There were 79 households, of which 32.9% had children under the age of 18 living with them, 58.2% were married couples living together, 3.8% had a female householder with no husband present, 6.3% had a male householder with no wife present, and 31.6% were non-families. 27.8% of all households were made up of individuals, and 15.2% had someone living alone who was 65 years of age or older. The average household size was 2.62 and the average family size was 3.20.

The median age in the city was 33.9 years. 25.6% of residents were under the age of 18; 10.2% were between the ages of 18 and 24; 24.2% were from 25 to 44; 24.1% were from 45 to 64; and 15.9% were 65 years of age or older. The gender makeup of the city was 48.3% male and 51.7% female.

===2000 census===
As of the 2000 census, there were 210 people, 76 households, and 56 families living in the city. The population density was 75.8 PD/sqmi. There were 77 housing units at an average density of 27.8 /sqmi. The racial makeup of the city was 99.05% White, and 0.95% from two or more races.
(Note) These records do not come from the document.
  beta-D-Glucose 6-phosphate <=> D-Glucono-1,5-lactone 6-phosphate. beta-D-Glucose 6-phosphate + NADP+ <=> D-Glucono-1,5-lactone 6-phosphate + NADPH + H+ (R02736, EC 1.1.1.363, 1.1.1.49). Catalysed by glucose-6-phosphate 1-dehydrogenase: zwf (NCTC10812_00851).
  D-Glucono-1,5-lactone 6-phosphate <=> 6-Phospho-D-gluconate. D-Glucono-1,5-lactone 6-phosphate + H2O <=> 6-Phospho-D-gluconate (R02035, EC 3.1.1.31). Catalysed by 6-phosphogluconolactonase: NCTC10812_00658.
  6-Phospho-D-gluconate <=> D-Ribulose 5-phosphate. 6-Phospho-D-gluconate + NADP+ <=> D-Ribulose 5-phosphate + CO2 + NADPH + H+ (R01528, EC 1.1.1.44). Catalysed by 6-phosphogluconate dehydrogenase: gnd (NCTC10812_01316).
  6-Phospho-D-gluconate <=> D-Ribulose 5-phosphate. 6-Phospho-D-gluconate + NAD+ <=> D-Ribulose 5-phosphate + CO2 + NADH + H+ (R10221, EC 1.1.1.343). Catalysed by 6-phosphogluconate dehydrogenase: gnd.
  beta-D-Glucose 6-phosphate <=> D-Glucono-1,5-lactone 6-phosphate. beta-D-Glucose 6-phosphate + NAD+ <=> D-Glucono-1,5-lactone 6-phosphate + NADH + H+ (R10907, EC 1.1.1.363). Catalysed by glucose-6-phosphate 1-dehydrogenase: zwf.
  alpha-D-Glucose 6-phosphate <=> beta-D-Fructose 6-phosphate (R02740, EC 5.3.1.9). Catalysed by glucose-6-phosphate isomerase: pgi.
  alpha-D-Glucose 6-phosphate <=> D-Fructose 6-phosphate (R13199, EC 5.3.1.9). Catalysed by glucose-6-phosphate isomerase: pgi.
  D-Glucose 1-phosphate <=> D-Glucose 6-phosphate (R08639, EC 5.4.2.2). Catalysed by phosphoglucomutase: pgcA.
  D-Glucose 6-phosphate <=> D-Glucose. ATP + D-Glucose <=> ADP + D-Glucose 6-phosphate (R00299, EC 2.7.1.2). Catalysed by glucokinase: glcK_1 (NCTC10812_01279).
  D-Gluconic acid <=> 6-Phospho-D-gluconate. ATP + D-Gluconic acid <=> ADP + 6-Phospho-D-gluconate (R01737, EC 2.7.1.12). Catalysed by gluconokinase: glpK_2 (NCTC10812_02727).
  D-Glucose 6-phosphate <=> D-Fructose 6-phosphate (R00771, EC 5.3.1.9). Catalysed by glucose-6-phosphate isomerase: pgi.
  1D-myo-Inositol 3-phosphate <=> myo-Inositol. 1D-myo-Inositol 3-phosphate + H2O <=> myo-Inositol + Orthophosphate (R01187, EC 3.1.3.25). Catalysed by myo-inositol-1(or 4)-monophosphatase: suhB (NCTC10812_01824).
  Starch <=> Maltose + Dextrin. Starch <=> Dextrin + Maltose (R02112, EC 3.2.1.133). Catalysed by cyclomaltodextrinase / maltogenic alpha-amylase / neopullulanase: bbmA (NCTC10812_00431).
  Maltodextrin <=> Maltose. Maltodextrin + H2O <=> Maltose (R11262, EC 3.2.1.133). Catalysed by cyclomaltodextrinase / maltogenic alpha-amylase / neopullulanase: bbmA.
  L-Homoserine <=> O-Succinyl-L-homoserine. Succinyl-CoA + L-Homoserine <=> CoA + O-Succinyl-L-homoserine (R01777, EC 2.3.1.46). Catalysed by homoserine O-acetyltransferase/O-succinyltransferase: metX (NCTC10812_00702).
  O-Succinyl-L-homoserine <=> Succinate + L-Cystathionine. O-Succinyl-L-homoserine + L-Cysteine <=> L-Cystathionine + Succinate (R03260, EC 2.5.1.48). Catalysed by cystathionine gamma-synthase: metI_2 (NCTC10812_01196).
  L-Threonine <=> 2-Oxobutanoate. L-Threonine <=> 2-Oxobutanoate + Ammonia (R00996, EC 4.3.1.19). Catalysed by threonine dehydratase: ilvA.
  Penicillin <=> Penicilloic acid. Penicillin + H2O <=> Penicilloic acid (R06363, EC 3.5.2.6). Catalysed by beta-lactamase class A: NCTC10812_00095.
  Fe-coproporphyrin III <=> Coproporphyrin III. Fe-coproporphyrin III + 2 H+ <=> Coproporphyrin III + Fe2+ (R11329, EC 4.99.1.9). Catalysed by protoporphyrin/coproporphyrin ferrochelatase: hemH.
  Aminofructose 6-phosphate <=> Iminoerythrose 4-phosphate. Aminofructose 6-phosphate + D-Ribose 5-phosphate <=> Iminoerythrose 4-phosphate + Sedoheptulose 7-phosphate (R06590, EC 2.2.1.1). Catalysed by transketolase: tkt_1, tkt_2, dxs_2, tkt_3.
  4,4'-Diaponeurosporene <=> 4,4'-Diaponeurosporenic acid. 4,4'-Diaponeurosporene + 3 Reduced acceptor + 3 Oxygen <=> 4,4'-Diaponeurosporenic acid + 3 Acceptor + 4 H2O (R07654). Catalysed by diapolycopene oxygenase: crtP (NCTC10812_02741).
  4,4'-Diapolycopene <=> 4,4'-Diapolycopenedial. 4,4'-Diapolycopene + 4 Reduced acceptor + 4 Oxygen <=> 4,4'-Diapolycopenedial + 4 Acceptor + 6 H2O (R09671, EC 1.14.99.44). Catalysed by diapolycopene oxygenase: crtP.
  AMP <=> ADP. ATP + AMP <=> 2 ADP (R00127, EC 2.7.4.3). Catalysed by adenylate kinase: adk (NCTC10812_02628).
  IMP <=> 1-(5'-Phosphoribosyl)-5-formamido-4-imidazolecarboxamide. IMP + H2O <=> 1-(5'-Phosphoribosyl)-5-formamido-4-imidazolecarboxamide (R01127, EC 3.5.4.10). Catalysed by phosphoribosylaminoimidazolecarboxamide formyltransferase / IMP cyclohydrolase: purH (NCTC10812_01076).
  IMP <=> Xanthosine 5'-phosphate. IMP + NAD+ + H2O <=> Xanthosine 5'-phosphate + NADH + H+ (R01130, EC 1.1.1.205). Catalysed by IMP dehydrogenase: guaB_1 (NCTC10812_00077), guaB_2 (NCTC10812_02755).
  Xanthosine 5'-phosphate <=> Xanthine. Xanthosine 5'-phosphate + Diphosphate <=> Xanthine + 5-Phospho-alpha-D-ribose 1-diphosphate (R02142, EC 2.4.2.22, 2.4.2.8). Catalysed by xanthine phosphoribosyltransferase: xpt (NCTC10812_00934); bifunctional protein TilS/HprT: tilS (NCTC10812_00210).
  Xanthosine <=> Xanthine. Xanthosine + Orthophosphate <=> Xanthine + alpha-D-Ribose 1-phosphate (R02297, EC 2.4.2.1). Catalysed by purine-nucleoside phosphorylase: punA (NCTC10812_00865); purine-nucleoside phosphorylase: deoD (NCTC10812_00963).
  L-Asparagine <=> L-Aspartate. L-Asparagine + H2O <=> L-Aspartate + Ammonia (R00485, EC 3.5.1.1). Catalysed by L-asparaginase: ansB (NCTC10812_00879).
  L-Asparagine <=> L-Aspartate. ATP + L-Aspartate + L-Glutamine + H2O <=> AMP + Diphosphate + L-Asparagine + L-Glutamate (R00578, EC 6.3.5.4). Catalysed by asparagine synthase (glutamine-hydrolysing): asnB (NCTC10812_01214).
  (S)-Lactate <=> Pyruvate. (S)-Lactate + NAD+ <=> Pyruvate + NADH + H+ (R00703, EC 1.1.1.27). Catalysed by L-lactate dehydrogenase: ldh_1 (NCTC10812_00200), NCTC10812_01208.
  Ethanol <=> Acetaldehyde. Ethanol + NAD+ <=> Acetaldehyde + NADH + H+ (R00754, EC 1.1.1.1). Catalysed by S-(hydroxymethyl)glutathione dehydrogenase / alcohol dehydrogenase: frmA (NCTC10812_00125); acetaldehyde dehydrogenase / alcohol dehydrogenase: adhE (NCTC10812_01644).
  5-Phosphoribosylamine <=> 5-Phospho-alpha-D-ribose 1-diphosphate. 5-Phosphoribosylamine + Diphosphate + L-Glutamate <=> L-Glutamine + 5-Phospho-alpha-D-ribose 1-diphosphate + H2O (R01072, EC 2.4.2.14). Catalysed by amidophosphoribosyltransferase: purF (NCTC10812_01073).
  L-Leucine <=> 4-Methyl-2-oxopentanoate. L-Leucine + 2-Oxoglutarate <=> 4-Methyl-2-oxopentanoate + L-Glutamate (R01090, EC 2.6.1.42). Catalysed by branched-chain amino acid aminotransferase: ilvE.
  alpha-D-Glucose <=> beta-D-Glucose (R01602, EC 5.1.3.3). Catalysed by aldose 1-epimerase: mro (NCTC10812_00303).
  beta-D-Glucose <=> beta-D-Glucose 6-phosphate. ATP + beta-D-Glucose <=> ADP + beta-D-Glucose 6-phosphate (R01600, EC 2.7.1.2). Catalysed by glucokinase: glcK_1.
CG (cumbof/muODE): genome-scale metabolic model of an organism or community that the file does not name
File CG.xml.gz in the GitHub repository cumbof/muODE.
gapseq version: 2.1.0; Sequence DB version: 1.5 (Bacteria, 2026-05-29)

The model has 2109 reactions, 1775 metabolites and 825 genes. Metabolites by compartment: cytosol 1580, extracellular space 180, periplasm 15.

Subsystems (reactions, genes):
- Reactions with no subsystem: 419, 225
- Exchange and demand reactions: 180, 0
- palmitate biosynthesis II (type II fatty acid synthase): 114, 10
- stearate biosynthesis II (bacteria and plants): 114, 10
- PWY-8279: 113, 10
- stearate biosynthesis IV: 100, 9
- anteiso-branched-chain fatty acid biosynthesis: 90, 16
- odd iso-branched-chain fatty acid biosynthesis: 90, 16
- even iso-branched-chain fatty acid biosynthesis: 90, 16
- fatty acid elongation -- saturated: 88, 6
- mycolate biosynthesis: 84, 9
- heterolactic fermentation: 83, 22
- palmitoleate biosynthesis I (from (5Z)-dodec-5-enoate): 81, 10
- (5Z)-dodecenoate biosynthesis II: 80, 7
- glycolysis III (from glucose): 77, 13
- streptorubin B biosynthesis: 77, 6
- 8-amino-7-oxononanoate biosynthesis I: 76, 7
- gondoate biosynthesis (anaerobic): 75, 6
- oleate biosynthesis IV (anaerobic): 75, 6
- (5Z)-dodecenoate biosynthesis I: 75, 6
- BIFIDOSHUNT2: 72, 15
- Bifidobacterium shunt: 71, 15
- cis-vaccenate biosynthesis: 71, 10
- 1,3-propanediol biosynthesis (engineered): 62, 8
- 8-amino-7-oxononanoate biosynthesis IV: 59, 5
- glycogen degradation I: 58, 11
- octane oxidation: 57, 4
- glycogen degradation II: 57, 8
- MUC-GLYCAN DEG: 53, 15
- sucrose degradation III (sucrose invertase): 47, 6
- L-tryptophan degradation V (side chain pathway): 47, 11
- oleate beta-oxidation: 46, 2
- glycolysis I (from glucose 6-phosphate): 44, 14
- ethanol degradation II: 44, 11
- 6-gingerol analog biosynthesis (engineered): 44, 3
- PWY-8427: 44, 3
- fatty acid salvage: 43, 2
- aromatic biogenic amine degradation (bacteria): 42, 4
- glucose and glucose-1-phosphate degradation: 42, 4
- GDP-glucose biosynthesis: 42, 4
- trehalose degradation IV: 41, 2
- glycolysis II (from fructose 6-phosphate): 40, 12
- palmitate biosynthesis I (type I fatty acid synthase): 40, 11
- pyruvate fermentation to isobutanol (engineered): 39, 18
- trehalose degradation I (low osmolarity): 39, 2
- glycolysis IV (plant cytosol): 37, 12
- trehalose degradation II (cytosolic): 37, 1
- long chain fatty acid ester synthesis (engineered): 35, 5
- formaldehyde assimilation II (assimilatory RuMP Cycle): 33, 8
- long-chain fatty acid activation: 33, 1
- wax esters biosynthesis II: 33, 1
- melibiose degradation: 31, 1
- L-tyrosine degradation V (Stickland reaction): 28, 7
- 3-methylbutanol biosynthesis (engineered): 28, 18
# Cardiolipin Biosynthesis CL(12:0/i-20:0/i-20:0/a-25:0) (SMP0194828)

Organism: Homo sapiens
Category: Metabolite Pathway / Metabolic

## Summary
Cardiolipin (CL) is an important component of the inner mitochondrial membrane where it constitutes about 20% of the total lipid composition. It is essential for the optimal function of numerous enzymes that are involved in mitochondrial energy metabolism (Wikipedia). Cardiolipin biosynthesis occurs mainly in the mitochondria, but there also exists an alternative synthesis route for CDP-diacylglycerol that takes place in the endoplasmic reticulum. This second route may supplement this pathway. All membrane-localized enzymes are coloured dark green in the image. First, dihydroxyacetone phosphate (or glycerone phosphate) from glycolysis is used by the cytosolic enzyme glycerol-3-phosphate dehydrogenase [NAD(+)] to synthesize sn-glycerol 3-phosphate. Second, the mitochondrial outer membrane enzyme glycerol-3-phosphate acyltransferase esterifies an acyl-group to the sn-1 position of sn-glycerol 3-phosphate to form 1-acyl-sn-glycerol 3-phosphate (lysophosphatidic acid or LPA). Third, the enzyme 1-acyl-sn-glycerol-3-phosphate acyltransferase converts LPA into phosphatidic acid (PA or 1,2-diacyl-sn-glycerol 3-phosphate) by esterifying an acyl-group to the sn-2 position of the glycerol backbone. PA is then transferred to the inner mitochondrial membrane to continue cardiolipin synthesis. Fourth, magnesium-dependent phosphatidate cytidylyltransferase catalyzes the conversion of PA into CDP-diacylglycerol. Fifth, CDP-diacylglycerol--glycerol-3-phosphate 3-phosphatidyltransferase synthesizes phosphatidylglycerophosphate (PGP). Sixth, phosphatidylglycerophosphatase and protein-tyrosine phosphatase dephosphorylates PGP to form phosphatidylglycerol (PG). Last, cardiolipin synthase catalyzes the synthesis of cardiolipin by transferring a phosphatidyl group from a second CDP-diacylglycerol to PG. It requires a divalent metal cation cofactor.

## Proteins
Glycerol-3-phosphate dehydrogenase [NAD(+)], cytoplasmic (GPD1, P21695); 1-Acyl-sn-glycerol-3-phosphate acyltransferase epsilon (AGPAT5, Q9NUQ2); Phosphatidate cytidylyltransferase 2 (CDS2, O95674); CDP-diacylglycerol--glycerol-3-phosphate 3-phosphatidyltransferase, mitochondrial (PGS1, Q32NB8); Phosphatidylglycerophosphatase and protein-tyrosine phosphatase 1 (PTPMT1, Q8WUK0); Cardiolipin synthase (CRLS1, Q9UJA2); Glycerol-3-phosphate acyltransferase

## Genes in the diagram
GPAM

## Metabolites
CDP-DG(i-20:0/a-25:0); Coenzyme A; Cytidine monophosphate; Cytidine triphosphate; Dihydroxyacetone phosphate; Glycerol 3-phosphate; Hydrogen Ion; Isoeicosanoyl-CoA; Lauroyl-CoA; LysoPA(12:0/0:0); NAD; NADH; PG(16:0/16:0); Phosphate; Pyrophosphate; Water

## Reactions among these elements
1. Dihydroxyacetone phosphate + NADH => Glycerol 3-phosphate + NAD; catalysed by Glycerol-3-phosphate dehydrogenase [NAD(+)], cytoplasmic (GPD1)
2. Lauroyl-CoA + Glycerol 3-phosphate => Coenzyme A + LysoPA(12:0/0:0); catalysed by Glycerol-3-phosphate acyltransferase (GPAM), glycerol-3-phosphate acyltransferase

## References
PMID 16678169, PMID 21173190, PMID 22409430, PMID 18238778, PMID 16460752, PMID 24549054, PMID 7772607, PMID 14702039, PMID 17974005
Valine, leucine and isoleucine degradation in Limosilactobacillus reuteri
Subsystem of Lreu_I5007 (Lactobacillus_reuteri_MM41A_GEM), a genome-scale metabolic model of Limosilactobacillus reuteri. It holds 3 reactions and 4 genes.
The model file names no subsystems; reactions are grouped by the subsystem or pathway that their identifiers have in BiGG, VMH, KEGG or MetaCyc.

reaction | equation | compartment | EC | gene rule | PMID
2-oxoisovalerate dehydrogenase (acylating; 4-methyl-2-oxopentaoate) | 4-Methyl-2-oxopentanoate + CoA + NAD+ → CO2 + Isovaleryl-CoA + NADH | cytosol | 1.2.1.-, 1.2.1.25 | LRI_RS06290 and LRI_RS06295 and LRI_RS06300 and LRI_RS06285 | - Closed in the default model.
2-oxoisovalerate dehydrogenase (acylating; 3-methyl-2-oxobutanoate) | 3-Methyl-2-oxobutanoate + CoA + NAD+ → CO2 + Isobutyryl-CoA + NADH | cytosol | 1.2.1.25 | LRI_RS06290 and LRI_RS06295 and LRI_RS06300 and LRI_RS06285 | - Closed in the default model.
2-oxoisovalerate dehydrogenase (acylating; 3-methyl-2-oxopentanoate) | (S)-3-Methyl-2-oxopentanoate + CoA + NAD+ → 2-Methylbutanoyl-CoA + CO2 + NADH | cytosol | 1.2.1.-, 1.2.1.25 | LRI_RS06290 and LRI_RS06295 and LRI_RS06300 and LRI_RS06285 | - Closed in the default model.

There were 76 households, out of which 46.1% had children under the age of 18 living with them, 65.8% were married couples living together, 5.3% had a female householder with no husband present, and 26.3% were non-families. 26.3% of all households were made up of individuals, and 13.2% had someone living alone who was 65 years of age or older. The average household size was 2.68 and the average family size was 3.27.

In the city, the population was spread out, with 33.3% under the age of 18, 3.3% from 18 to 24, 31.0% from 25 to 44, 14.3% from 45 to 64, and 18.1% who were 65 years of age or older. The median age was 34 years. For every 100 females, there were 89.2 males. For every 100 females age 18 and over, there were 94.4 males.

The median income for a household in the city was $31,250, and the median income for a family was $33,958. Males had a median income of $28,125 versus $17,000 for females. The per capita income for the city was $12,105. About 6.6% of families and 8.6% of the population were below the poverty line, including 11.1% of those under the age of eighteen and none of those 65 or over.

==Transportation==
Amtrak’s Empire Builder, which operates between Seattle/Portland and Chicago, passes through the town on BNSF tracks, but makes no stop. The nearest station is located in Staples, 23 mi to the southeast.